Monday, February 21, 2005

Let the track workouts begin...

We started back with track workouts on the
eve of President's Day. It was pretty dark at
6:00 p.m. when we started. There was no
track so Patrick made us one with his GPS
while Sissie and I warmed up.

Stephen left and we warmed up
some more. Tom's recipe for success
(25 minutes). Then we did strides (4x100)
and then our first speed workout in a long time.
10x100m sprints in 27 sec with 50m slow
in between. Fun to go so fast after all the
miles of 9:30ish pace!

At the end we were exhilarated and happy,
stopping while we still had energy and
encouraged that we could get a real
workout in in under one hour.

Wednesday, February 16, 2005


The view down to our "private" little beach from our B&B in Buzios. Unfortunately the roads were too steep and muddy to run. Posted by Hello

Tuesday, February 15, 2005


A taste of carnaval Posted by Hello

Monday, February 14, 2005

The Prodigal Returns

Why I ran in the rain today:

  • I was locked out of my gym and it was either run or sit in my office and read 2 weeks of mail
  • Running in the rain makes me feel tough
  • Running under sizzling powerlines is exciting
  • I am training for a marathon
  • 2 weeks without running is enough
  • Being passed by gulls is more pleasant than being passed by runners
  • It was a good time to work on my pacing
  • The world is prettier when it is wet
  • The grim nods from the 3 people going the other way
I got back from Brazil yesterday, after about 18 hours of travel time and my clock was all whacked out.

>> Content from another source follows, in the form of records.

Peptidoglycan biosynthesis in Tumebacillus permanentifrigoris

Class: Cell wall biogenesis. Proteins placed by automatic annotation (unreviewed entries).

Member: D-alanine--D-alanine ligase (EC 6.3.2.4). Genes: ddl (C7459_102262, A0A316DE80)
  2 D-alanine + ATP = D-alanyl-D-alanine + ADP + phosphate + H(+) [RHEA:11224]
Member: UDP-N-acetylmuramate dehydrogenase (EC 1.3.1.98). Genes: murB (C7459_110162, A0A316DUB4)
  UDP-N-acetyl-alpha-D-muramate + NADP(+) = UDP-N-acetyl-3-O-(1-carboxyvinyl)-alpha-D-glucosamine + NADPH + H(+) [RHEA:12248]
Member: glutamate racemase (EC 5.1.1.3). Genes: murI (C7459_10287, A0A316DGY9)
  L-glutamate = D-glutamate [RHEA:12813]
Member: UDP-N-acetylmuramoyl-L-alanine--D-glutamate ligase (EC 6.3.2.9). Genes: murD (C7459_110160, A0A316D868)
  UDP-N-acetyl-alpha-D-muramoyl-L-alanine + D-glutamate + ATP = UDP-N-acetyl-alpha-D-muramoyl-L-alanyl-D-glutamate + ADP + phosphate + H(+) [RHEA:16429]
Member: UDP-N-acetylglucosamine 1-carboxyvinyltransferase (EC 2.5.1.7). Genes: murA (C7459_110163, A0A316D7D0), murA (C7459_10470, A0A316DDK3), murA (C7459_101112, A0A316DG84)
  phosphoenolpyruvate + UDP-N-acetyl-alpha-D-glucosamine = UDP-N-acetyl-3-O-(1-carboxyvinyl)-alpha-D-glucosamine + phosphate [RHEA:18681]
Member: UDP-N-acetylmuramate--L-alanine ligase (EC 6.3.2.8). Genes: murC (C7459_103183, A0A316DGE3), murC (C7459_10793, A0A316DVQ2)
  UDP-N-acetyl-alpha-D-muramate + L-alanine + ATP = UDP-N-acetyl-alpha-D-muramoyl-L-alanine + ADP + phosphate + H(+) [RHEA:23372]
Member: UDP-N-acetylmuramoyl-L-alanyl-D-glutamate--2,6-diaminopimelate ligase (EC 6.3.2.13). Genes: murE (C7459_110157, A0A316D7T2)
  UDP-N-acetyl-alpha-D-muramoyl-L-alanyl-D-glutamate + meso-2,6-diaminopimelate + ATP = UDP-N-acetyl-alpha-D-muramoyl-L-alanyl-gamma-D-glutamyl-meso-2,6-diaminopimelate + ADP + phosphate + H(+) [RHEA:23676]
Member: UDP-N-acetylmuramoyl-tripeptide--D-alanyl-D-alanine ligase (EC 6.3.2.10). Genes: murF (C7459_110158, A0A316D8U4)
  D-alanyl-D-alanine + UDP-N-acetyl-alpha-D-muramoyl-L-alanyl-gamma-D-glutamyl-meso-2,6-diaminopimelate + ATP = UDP-N-acetyl-alpha-D-muramoyl-L-alanyl-gamma-D-glutamyl-meso-2,6-diaminopimeloyl-D-alanyl-D-alanine + ADP + phosphate + H(+) [RHEA:28374]
Member: phospho-N-acetylmuramoyl-pentapeptide-transferase (EC 2.7.8.13). Genes: mraY (C7459_110159, A0A316D7C9)
  UDP-N-acetyl-alpha-D-muramoyl-L-alanyl-gamma-D-glutamyl-meso-2,6-diaminopimeloyl-D-alanyl-D-alanine + di-trans,octa-cis-undecaprenyl phosphate = di-trans,octa-cis-undecaprenyl diphospho-N-acetyl-alpha-D-muramoyl-L-alanyl-D-glutamyl-meso-2,6-diaminopimeloyl-D-alanyl-D-alanine + UMP [RHEA:28386]
Member: undecaprenyldiphospho-muramoylpentapeptide beta-N-acetylglucosaminyltransferase (EC 2.4.1.227). Genes: murG (C7459_102198, A0A316DEH3)
  di-trans,octa-cis-undecaprenyl diphospho-N-acetyl-alpha-D-muramoyl-L-alanyl-D-glutamyl-meso-2,6-diaminopimeloyl-D-alanyl-D-alanine + UDP-N-acetyl-alpha-D-glucosamine = di-trans,octa-cis-undecaprenyl diphospho-[N-acetyl-alpha-D-glucosaminyl-(1->4)]-N-acetyl-alpha-D-muramoyl-L-alanyl-D-glutamyl-meso-2,6-diaminopimeloyl-D-alanyl-D-alanine + UDP + H(+) [RHEA:31227]
Member: lipid II isoglutaminyl synthase (glutamine-hydrolyzing) (EC 6.3.5.13); glutaminase (EC 3.5.1.2). Genes: gatD (C7459_11849, A0A316D478)
  beta-D-GlcNAc-(1->4)-Mur2Ac(oyl-L-Ala-gamma-D-Glu-L-Lys-D-Ala-D-Ala)-di-trans,octa-cis-undecaprenyl diphosphate + L-glutamine + ATP + H2O = beta-D-GlcNAc-(1->4)-Mur2Ac(oyl-L-Ala-D-isoglutaminyl-L-Lys-D-Ala-D-Ala)-di-trans,octa-cis-undecaprenyl diphosphate + L-glutamate + ADP + phosphate + H(+) [RHEA:57928]
  L-glutamine + H2O = L-glutamate + NH4(+) [RHEA:15889]
Member: lipid II isoglutaminyl synthase (glutamine-hydrolyzing) (EC 6.3.5.13). Genes: murT (C7459_11850, A0A316D5J5)
  beta-D-GlcNAc-(1->4)-Mur2Ac(oyl-L-Ala-gamma-D-Glu-L-Lys-D-Ala-D-Ala)-di-trans,octa-cis-undecaprenyl diphosphate + L-glutamine + ATP + H2O = beta-D-GlcNAc-(1->4)-Mur2Ac(oyl-L-Ala-D-isoglutaminyl-L-Lys-D-Ala-D-Ala)-di-trans,octa-cis-undecaprenyl diphosphate + L-glutamate + ADP + phosphate + H(+) [RHEA:57928]
  beta-D-GlcNAc-(1->4)-Mur2Ac(oyl-L-Ala-gamma-D-O-P-Glu-L-Lys-D-Ala-D-Ala)-di-trans,octa-cis-undecaprenyl diphosphate + NH4(+) = beta-D-GlcNAc-(1->4)-Mur2Ac(oyl-L-Ala-D-isoglutaminyl-L-Lys-D-Ala-D-Ala)-di-trans,octa-cis-undecaprenyl diphosphate + phosphate + H(+) [RHEA:57932]
  beta-D-GlcNAc-(1->4)-Mur2Ac(oyl-L-Ala-gamma-D-Glu-L-Lys-D-Ala-D-Ala)-di-trans,octa-cis-undecaprenyl diphosphate + ATP = beta-D-GlcNAc-(1->4)-Mur2Ac(oyl-L-Ala-gamma-D-O-P-Glu-L-Lys-D-Ala-D-Ala)-di-trans,octa-cis-undecaprenyl diphosphate + ADP [RHEA:59488]
Other members. Genes: C7459_11818 (A0A316D4Q6), C7459_1268 (A0A316D4X1), C7459_11853 (A0A316D6E5), C7459_109105 (A0A316D7P7), C7459_105262 (A0A316DAG6), C7459_105196 (A0A316DAT0), C7459_105221 (A0A316DBK3), C7459_105273 (A0A316DC73), C7459_102129 (A0A316DH28)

Brazil is 6 hours time difference ahead, so it isn't much of a problem getting up, but it makes for sleepy afternoons. Just another reason to go out and run.

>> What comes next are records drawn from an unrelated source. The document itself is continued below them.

Organism: Nocardia panacis. Proteins placed by automatic annotation (unreviewed entries).

Member: purine-nucleoside phosphorylase (EC 2.4.2.1). Genes: D5S18_24140 (A0A3A4KHC8)
  a purine 2'-deoxy-D-ribonucleoside + phosphate = a purine nucleobase + 2-deoxy-alpha-D-ribose 1-phosphate [RHEA:36431]

Pathway: purine nucleoside salvage (purine metabolism) in Nocardia panacis.
Purine nucleoside salvage in Legionella geestiana

Class: Purine metabolism. Proteins placed by automatic annotation (unreviewed entries).

Other members. Genes: xapA (Lgee_0962, A0A0W0TYK2)
Purine nucleoside salvage in Zygosaccharomyces bailii CLIB 213

Class: Purine metabolism. Proteins placed by automatic annotation (unreviewed entries).

Member: purine-nucleoside phosphorylase (EC 2.4.2.1). Genes: BN860_03004g (A0A8J2T9Y1)
  a purine D-ribonucleoside + phosphate = a purine nucleobase + alpha-D-ribose 1-phosphate [RHEA:19805]
Purine nucleoside salvage in Polaribacter filamentus

Class: Purine metabolism. Proteins placed by automatic annotation (unreviewed entries).

Other members. Genes: BST83_14300 (A0A2S7KZT7)
Purine nucleoside salvage in Poecilia latipinna

Class: Purine metabolism. Proteins placed by automatic annotation (unreviewed entries).

Member: purine-nucleoside phosphorylase (EC 2.4.2.1). Genes: ENSPLAG00000006018.1 (A0A3B3W1Q8)
  guanosine + phosphate = alpha-D-ribose 1-phosphate + guanine [RHEA:13233]
  inosine + phosphate = alpha-D-ribose 1-phosphate + hypoxanthine [RHEA:27646]
  2'-deoxyguanosine + phosphate = 2-deoxy-alpha-D-ribose 1-phosphate + guanine [RHEA:27738]
  2'-deoxyinosine + phosphate = 2-deoxy-alpha-D-ribose 1-phosphate + hypoxanthine [RHEA:27750]
Member: purine-nucleoside phosphorylase (EC 2.4.2.1). Genes: ENSPLAG00000005528.1 (A0A3B3TU81), ENSPLAG00000009706.1 (A0A3B3U3T5), ENSPLAG00000010959.1 (A0A3B3VFT2)
  guanosine + phosphate = alpha-D-ribose 1-phosphate + guanine [RHEA:13233]
  inosine + phosphate = alpha-D-ribose 1-phosphate + hypoxanthine [RHEA:27646]
  2'-deoxyinosine + phosphate = 2-deoxy-alpha-D-ribose 1-phosphate + hypoxanthine [RHEA:27750]
  2'-deoxyguanosine + phosphate = 2-deoxy-alpha-D-ribose 1-phosphate + guanine [RHEA:27738]
Member: purine-nucleoside phosphorylase (EC 2.4.2.1). Genes: ENSPLAG00000011265.1 (A0A3B3U7B7), ENSPLAG00000010959.1 (A0A3B3VI28)
  inosine + phosphate = alpha-D-ribose 1-phosphate + hypoxanthine [RHEA:27646]
  guanosine + phosphate = alpha-D-ribose 1-phosphate + guanine [RHEA:13233]
  2'-deoxyinosine + phosphate = 2-deoxy-alpha-D-ribose 1-phosphate + hypoxanthine [RHEA:27750]
  2'-deoxyguanosine + phosphate = 2-deoxy-alpha-D-ribose 1-phosphate + guanine [RHEA:27738]
Purine nucleoside salvage in Duganella fentianensis

Class: Purine metabolism. Proteins placed by automatic annotation (unreviewed entries).

Other members. Genes: xapA (GTP23_18425, A0A845I145)
Organism: Moniliophthora roreri MCA 2997. Proteins placed by automatic annotation (unreviewed entries).

Other members. Genes: Moror_4659 (V2XHF5)

Pathway: purine nucleoside salvage (purine metabolism) in Moniliophthora roreri MCA 2997.
Organism: Chryseobacterium soli. Proteins placed by automatic annotation (unreviewed entries).

Other members. Genes: IW15_07850 (A0A086A7P0)

Pathway: purine nucleoside salvage (purine metabolism) in Chryseobacterium soli.
Purine nucleoside salvage in Paracoccus sigandri

Class: Purine metabolism. Proteins placed by automatic annotation (unreviewed entries).

Other members. Genes: D3P05_11610 (A0A419A6F5)
Organism: Plasmodium reichenowi. Proteins placed by automatic annotation (unreviewed entries).

Member: adenosine deaminase (EC 3.5.4.4). Genes: PRCDC_1028900 (A0A060RYS2)
  adenosine + H2O + H(+) = inosine + NH4(+) [RHEA:24408]

Pathway: purine nucleoside salvage (purine metabolism) in Plasmodium reichenowi.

Despite my best intentions, I didn't run at all in Brazil. There were a lot of good reasons at the time, but I guess it all boils down to dedication or a lack of it. I did bring my jump rope, and I jumped for 3 days straight, but rain and lack of an appropriate place to jump cut that short. I've decided that jumping rope can help my running, and I'm going to put that to the test. Its very calf and quad muscle intensive (at least in the beginning), and supposedly it gives you quicker feet. I will let you know how it develops. (And yes, I was inspired by Million Dollar Baby, go see it because its a great film.)

Terrible news to hear that Dayle got hurt, but hurray for Sissie for pushing on 14+ miles on her own! Count me in for Wednesday morning at Rancho, if the sun pokes his head out of the clouds.

Saturday, February 12, 2005

Campbell Valentine's 10km Race

weather: perfect. sunny, cool but not cold
energy: optimal. ate breakfast 2 full hours before the race
company: missed you guys, but I had crazy Yazzy (daughter) with me and we had fun
run: started out fast (8:05) and then slowed it down a little to average 8:22 minute miles overall. Yasmine placed first in the 13 and under age category with a time of 55:12 and a 8:51 mile pace. She came away with a gold medal and $60 car wash!